Quickening indicates the start of fetal movements, usually felt 14–26 weeks after conception, or between the fourth and sixth month. A woman pregnant for the first time (i.e., a primigravida woman) typically feels fetal movements at about 20–21 weeks, whereas a woman who has given birth at least once will typically feel movements around 18 weeks.

== Common law ==
The study of the early history of common law in the context of the abortion debate presents some challenges. Over the years dedicated scholars have uncovered case law that supports the argument that abortion was considered murder, in at least some cases, even before quickening.
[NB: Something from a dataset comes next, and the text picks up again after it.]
Column: 41467_2019_11004_MOESM2_ESM.xlsx-Profile_29-Unnamed_2
Caption: patients (N = 92) with different disease stages including normal liver (Normal, N = **1**)  Supplementary Data 1
Genes (1099): GPC4, ITGB6, CHRDL2, KCNJ5, CXCL1, GABRD, TREM1, YWHAZ, SLC44A3, ICAM4, NEDD4L, EOGT, SH3BGRL3, ROR2, MMP9, FOXJ1, BEST3, STMN3, ACSL4, TEX11, PAPSS1, OR51E1, MFSD2A, HEG1, ATP1B3, UBASH3B, ARHGEF10, SLFN13, F2R, SNPH, SUCO, PLCD3, DPYSL2, TMEM132A, STC2, OXTR, SPTLC2, FGD6, PCDHB13, SLC6A11, CLHC1, HLA-A, ARL14, DAB2, RBM3, BICC1, DDX5, CPD, RHOF, FGF1, NTNG2, SLC11A1, SCD5, ANXA2, QPCT, PTGFR, PDGFA, KLF5, ALDH1L2, EPAS1, ADCY4, TMEM164, PDGFRB, EPB41L4A, PARVA, PLEC, SHISA2, GSDME, TMSB15B, COL5A1, ITGA6, TJP1, PACS1, SLC28A3, IKBKE, CCL11, ABCA3, TUBB3, CAPN11, GLDN, HASPIN, MC1R, SOD3, EGR2, CACNA1E, WIPF3, METTL24, ERVMER34-1, DLGAP1, ADGRG3, CNKSR1, ARRDC4, ANKRD18B, DNAH9, FGF19, NPTX1, CD59, MYO5A, B4GALNT3, SERPINB8, A4GALT, VGLL4, SWAP70, PLXNC1, BMP8B, TM4SF1, KIF21B, CAPN9, KCND1, NIPAL2, CD24, ATP11A, KPNA4, DNM3, NUMBL, PIWIL4, EMILIN2, BIRC3, TMEM123, SEMA3E, KEL, LGALS3BP, ARHGEF5, MPZL1, BSG, PLXNA3, LCN2, DIRAS2, SIK1, LHFPL2, MTCL1, INHBB, PDP1, ATL1, EEF1A1, S100Z, SMARCA4, SINHCAF, TTC39A, THBD, ARHGAP1, CAMKK1, CDKN2B, TNFRSF8, CRYBG2, TMEM52B, SFN, SMAD5, SHC3, ALDOA, ZC2HC1A, GALNT13, NR1D1, EPS8L1, TGFA, NUFIP2, COL4A1, PYGB, GRM6, GLIPR2, RASGRF1, B4GALT5, RANGAP1, PFKP, TAFA5, CD177, DGKH, PPRC1, WNT2B, LTBP2, ISG20, EPHB2, BAMBI, TESMIN, JAG1, SLIT2, DLGAP4, CATSPERB, CLDN4, SGIP1, GRK3, FHDC1, RASA3, WSB1, CYP2S1, MAGEE1, TTC9, ANKRD33, PRAG1, VDR, PHIP, SLC5A8, ARHGEF38, IGFBP7, GJC1, MFSD6, PCLO, CLTC, CADPS, MSN, LPCAT4, TINAG, ENDOD1, RGS4, LAMC3, SHISAL1, CST2, BACE2, OSR1, OR2A7, LASP1, SOBP, LDHA, TSSK1B, COL5A2, LPP, PSG9, BLVRA, TPM1, FAXC, BAIAP2L2, TMC7, SEL1L3, COL11A1, SULF2, RRAD, TLN1, LAMA2, RPS6KA2, FAM135A, ITGB1, PALLD, PLEKHO2, COL1A1, PDE10A, ATP2B4, SH2D5, RAB36, NAV1, AIF1L, ACKR1, PKHD1, SUSD2, MCOLN3, IGSF9B, MSI2, FAIM, PTHLH, CREB5, MCTP1, KCNF1, TNFRSF10A, NLGN3, CTHRC1, TCEAL9, MOXD1, DEGS2, PSORS1C1, GRN, SYNJ2, BICDL1, COMP, DNAH5, PLXND1, KIF3C, NIN, TMEM151A, INKA2, LYPD5, FMNL2, ACKR3, IGSF3, PDZK1IP1, TMEM144, ASIC2, JUNB, SH3RF3, ETS2, SCG2, ALOX5, NCEH1, SESTD1, SYK, KRT81, SMARCD3, EFNA5, CCN4, SPHK1, DMBT1, IFNGR2, COL4A5, P3H4, AAK1, FOXP3, LRP10, DNAH7, ZNF385D, CREB3L1, ITGA3, GIPR, TNFRSF1B, HSD3B1, FLNA, MGAT5, KLK10, AP3B2, PKP1, CD109, DNAJC6, GJA5, TMEM59L, NALF2, CD300LB, GCNT4, CXCL8, MRTFA, PCDH17, CFTR, PROSER3, LAMC1, NFASC, DAGLA, ORAI2, GPC2, PIAS3, TRPV6, SPSB1, CPZ, MYO3A, PCDHB2, ITGAV, KLHL29, LUM, ATP1A1, IFITM3, MMP14, PBOV1, HCN4, HID1, QSOX1, GPR176, ELAPOR2, SLC4A11, CALM2, SPTA1, RASD1, PLXNA1, DCDC1, TMSB10, TMEM200A, LPL, LIMK2, PRTG, ARMC9, FRMD6, TACSTD2, PTGIS, SEMA3G, SLC25A24, GABRE, ITGB8, EIF5A2, MUC3A, HAPLN3, MDFI, SHANK1, NETO2, LAMP3, SHC1, VSIG2, IL27RA, KRT8, NES, CCL28, MXRA8, GPNMB, BATF, SOCS1, MAP6, TMC5, ALPK3, SACK1B, NECTIN4, ZNF280B, SYT13, PROM1, ENTPD1, GALNT15, ARHGAP22, HES2, KLHL25, FLVCR1, DOK3, SLC35F3, IL6, CACNA2D1, DOC2A, KRT23, LGALS3, GAL3ST4, SCARF2, PODXL, SULT1C2, ADORA1, DACT1, ZDHHC13, SSC5D, ADAM10, FAM3C, MUC13, KRT17, HSPA12B, CH25H, ADGRA2, OSMR, RAB8B, WFDC2, STXBP4, KSR1, TLCD5, COL4A2, TMBIM1, RASGRF2, PEA15, FAR1, HOXA3, CACNA1F, FUT2, PIEZO1, SLC30A2, RNFT2, GCC2, NRG2, GRAMD1B, RALGDS, NALCN, CPNE7, PERM1, PTPN14, LYPD1, RAB3B, STON1-GTF2A1L, AQP1, MAP4, PTPRE, PROCR, ABCC1, DACT3, ADRA1D, UCHL1, MMP3, FGF13, DBNDD2, MYO1C, UAP1L1, PLSCR1, RAPGEF5, S100A10, KIAA1549, LOXL2, RHBDF1, ANXA5, SEMA7A, TNPO1, DLAT, NRSN1, SULT1C4, THBS2, RAP2B, LPCAT1, IFT80, CCR6, RASSF6, SLC22A15, GNAZ, ADRA2A, VPS13C, TIAM2, IL33R, EFEMP1, MRC2, GPRIN2, TIGD4, LAMC2, ETV4, EREG, AGFG1, WLS, MATN3, UNC13D, MAP1B, APLP1, TEKT2, LMCD1, CRP, NRGN, HSP90AA1, MYOF, MAGEL2, UACA, PEAK1, TOGARAM2, ASNS, GLI2, FAT1, MMP7, MDK, AP1M2, FAM3B, NFAT5, CALR, ACSS1, TMEFF2, TRAM1L1, ZPLD1, CDC42SE1, VMP1, SLCO2A1, BTC, GLI1, MGAT4A, RHBDF2, MYO1D, PKDCC, CLIP2, DYNC1H1, RHOC, CLEC5A, HDAC7, ESRP1, SUB1, FUT4, CHRNA1, EEIG2, FOXL1, LENG8, PLA2G7, MYH9, ULBP1, TBX18, DOCK5, DCLK2, TGFB3, FBLIM1, GRAMD1A, FAM222B, GPC3, LRRC63, ABR, RTN1, IFNGR1, GRID2IP, RAP1GAP, DNAAF3, GPX3, SLC7A1, CEP112, ANTXR1, BCL2, TNFAIP8, NCR3LG1, TAOK1, NCAM1, CLDN11, GPR173, FHL2, PLP2, CIB2, LAMA1, COL6A2, PKM, ACTN1, IGFN1, VWF, RTL8C, VCAN, DCX, SBK3, CHRNA7, SAMD13, PSG1, ODC1, FOSL1, S100A6, TMEM51, DNAJC10, DDI1, PNMA1, TGFB2, FAM227A, CDH6, DNAH2, WNT10A, ABLIM1, CEP170, RNF145, GOLPH3, NKX2-8, RAP1GAP2, RASGEF1A, PDGFRA, GRHL2, COL3A1, NALF1, B4GALT1, BICD1, TMEM165, STK32B, LFNG, LXN, NPDC1, PLAU, ADGRB2, ASAP1, LGALS9, MACC1, SERPINB1, RHPN1, BDKRB1, RASAL2, FAM110D, AANAT, CLDN10, PCDHA7, KNDC1, HECW1, CDKL4, PADI2, SNTB2, ZNF541, STXBP5, FOXQ1, ANXA8L1, DDR1, NEURL1B, PRDM6, ANKRD50, KCNK15, MAP7D2, AKR1B1, LZTS1, GPX8, SLFN12, F13A1, KDM5B, PCDHB6, RAB3C, PMEPA1, JCAD, MNMIP1, TEAD4, MINK1, LUZP1, AEBP1, MELTF, DPEP1, LEPROTL1, HSPB6, SERPINE2, TMEM156, LPAR3, HOMER3, RRBP1, PRR7, TNFAIP3, CLEC11A, FNDC1, LAIR1, PLEKHN1, KCTD10, EPHA2, STAT3, ADAM9, CCL26, PSORS1C2, DUSP6, GLIS3, STMN2, IFITM2, PAPLN, CTSC, MYEF2, UBE2Q2, GSR, TMEM185B, NCDN, FZD2, FAM167A, RASEF, IER3, MRAP2, LOXL1, ANXA8, BMAL2, OSBPL7, MAP1A, MGAT5B, KIF3A, TRNP1, SPA17, MYO15B, GALNT6, UBD, DZIP1L, FJX1, KSR2, ITGA2, PCDHA10, PLA2G2A, CORO1C, CD93, CACNB3, SPTBN1, MALL, LOXL4, RAB11FIP1, SPRED3, CABIN1, ADAM19, SBSPON, TRMT9B, ANKRD1, FHOD1, GPSM1, B4GALNT4, MYCN, TANC1, DSG2, ANOS1, SULT1C3, EXTL1, ARHGEF17, PCSK1N, COL1A2, THY1, SRRM3, COL22A1, KIAA1549L, ADPRH, CSF3R, RGS9, MYL12A, LIF, ZSWIM6, RNF182, MN1, LRRC1, GPRC5B, SH3PXD2B, PRICKLE1, KRT15, TSPAN15, GDPD3, STC1, HAVCR1, SLC24A5, LAMP2, KCNJ11, FTH1, MYO5C, KIF26B, PLEKHG1, CAPN2, PIP4P2, NFE2, FA2H, SOD2, COL8A1, FGF7, ISLR2, NCF2, EMP1, CD44, DEFB1, TRPM2, STING1, SLC75A1, EPHA10, YBX3, PLEKHG2, LITAF, SRGAP1, CD248, NPTX2, BCAS4, SCEL, CHSY3, TANC2, EIF4G2, CDC42EP5, PSTPIP1, LHX6, DBN1, JUN, EPS8L3, BCAS1, CXCL6, SLC37A1, RAB11FIP5, LIPH, WASF2, CCN1, GAS1, KRT86, AACS, OLFML2B, MEIS3, SFXN3, SYNDIG1, TRIM8, DRC11, CALD1, NECTIN2, IL4R, TMPRSS3, SLC38A5, MICAL1, CSMD2, GNB3, IGSF22, FCGR2A, FNDC3B, JPH1, CHD3, EHD2, AFAP1, GEM, ZFC3H1, CHST11, CASK, HGF, ANXA4, S100P, EHD4, DMKN, ATP6V1B1, CDK18, RBMS2, SLC26A2, TGM2, FSTL3, TMEM178B, SLC7A6, TMEM87B, DPY19L2, DHH, DUSP18, RBPMS, ICAM1, CD58, LOX, PRAF2, MSC, POU4F1, PTGFRN, CD34, LRP8, FBLN2, SON, LDOC1, ST6GALNAC4, CGA, NOTCH3, FGD3, ACTB, SULF1, NCOA7, CCL2, GALNT18, SYNE2, PECAM1, TPM4, IGSF5, FRMD5, PLPP2, TC2N, HSPB1, CACNB1, HIP1R, HAS2, DYNLT2B, CHST1, ITGB5, FHAD1, NEFL, FANK1, RSPH1, MAML2, DUSP5, CCDC112, SLC51B, MID1, GSN, GAS7, ANGPT1, TP53BP2, SLC9C1, ANXA3, TGFBR1, SLC38A1, SRPX2, PAPPA2, AK8, MCTP2, CDKN2A, SERPINE1, GGT6, MAPKAPK2, MCEMP1, CAMSAP2, PSG4, SLC35F6, CAPN6, SLC30A7, JAG2, GXYLT2, KCNQ3, B3GNT3, TM6SF1, MST1R, ZC3H12A, FLOT2, A2M, RNF24, RAB3IP, RUNX1T1, ZNF469, CXCL5, GABBR1, AHNAK, SPP1, EPHB6, PTK7, KRT7, DISP3, TGIF1, SPTAN1, JPT1, RASAL1, PTGIR, ELOVL7, SLC39A10, ANXA11, ALCAM, DAB2IP, MTHFD1L, ARHGEF3, VASH2, PRKX, SEZ6L2, MTCL2, HACD1, CRIM1, IMPDH1, SDK1, DCDC2, CCDC102B, LDLRAD2, TMEM201, EHBP1L1, GOLGA7B, UNC13A, BCL2L1, TNFAIP2, POF1B, ZNF714, FBXO41, ENAH, S1PR2, PLTP, VEPH1, TIMP1, ACSM4, ABCC4, GPRIN3, ARHGAP27, KIAA0930, CYP19A1, NIBAN2, HKDC1, PCSK5, RAC1, TRIM40, ENPP5, MEGF6, BTG2, PVRIG, MCF2L2, SACK1E, STX6, PTGS2, ARNT2, IGF2BP2, SLFN5, BIK, SLFN11, ANO4, STK39, CTNNA2, CCN5, OSBPL3, HS6ST2, PTCH1, ARFGEF3, APP, JAK3, HSP90AB1, TNFRSF10C, NEURL3, NEBL, SCN4A, CDSN, GUCY1A1, LOC728392, PAQR4, AKAP7, ADCY8, SLC4A3, FKBP1A, GALNT10, CIITA, EGLN3, KCTD17, MDM2, NRP1, MYO7B, MICALL2, MAFF, ATP8A2, PCBP3, IQCK, RNASE1, FXYD3, MVP, BDKRB2, GPR141, PLIN3, TRPV5, PRELID3A, CFAP221, STK33, MFSD6L, TNFRSF21, NCF4, HOOK3, FMN1, ST14, ARPC1B, SLC6A6, IQUB, FGL1, MYO6, TAGLN2, ITGB4, ZNF681, AMPD3, SLC12A2, DYRK2, TMPRSS13, MMP2, SLCO3A1, SPON2, GLS, BMP2, PDLIM7, TMEM158, FBXL2, ADAMDEC1, PAPPA, VTCN1, IL3RA, S100A11, NFKB2, IL18, ABLIM2, TSPAN14, PRSS22, ITPR3, CYTH2, FAM135B, DKK1, PRKAA2, EMILIN1, GOLM1, EVC2, PAQR5, SERPINA3, FMNL3, CTNND2, PLVAP, KIRREL1, DUSP4, KIF5C, FAP, PRSS16, ADAMTS2, SLC52A3, ABCA12, GCNT3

However, due to the greater impact of local customs and contested jurisdictions in earlier stages of legal history, the customary origins of the common law are murky, and scholars can point to other cases where abortion was not considered such a serious matter.

The first legal writer to describe abortion of a quick fetus as homicide was Henry de Bracton in the early 13th century:

If one strikes a pregnant woman or gives her poison in order to procure an abortion, if the fetus is already formed or quickened, especially if it is quickened, he commits homicide.

The fetal right to life post-quickening was recognized by the 18th century British legal scholar William Blackstone as a legally protected right "inherent by nature in every individual". Blackstone wrote that life became a legally protected right "as soon as an infant is able to stir in the mother's womb". Blackstone explained the subject of quickening in the eighteenth century, relative to feticide and abortion:

Life... begins in contemplation of law as soon as an infant is able to stir in the mother's womb. For if a woman is quick with child, and by a potion, or otherwise, killeth it in her womb; or if any one beat her, whereby the child dieth in her body, and she is delivered of a dead child; this, though not murder, was by the ancient law homicide or manslaughter. But at present it is not looked upon in quite so atrocious a light, though it remains a very heinous misdemeanor.

Blackstone's Commentaries and other widely consulted common law authorities drew a dividing line at quickening analogous to the viability line the Supreme Court attempted to draw in Roe v. Wade.

In England in the seventeenth through nineteenth centuries, a woman convicted of a capital crime could claim a delay in her execution if she were pregnant; a woman who did so was said to "plead the belly". The law held that no women could be granted a second reprieve from the original sentence on the ground of subsequent pregnancy, even if the fetus had quickened. In Ireland on 16 March 1831 Baron Pennefather in Limerick stated that pregnancy was not alone sufficient for a delay but there had to be quickening.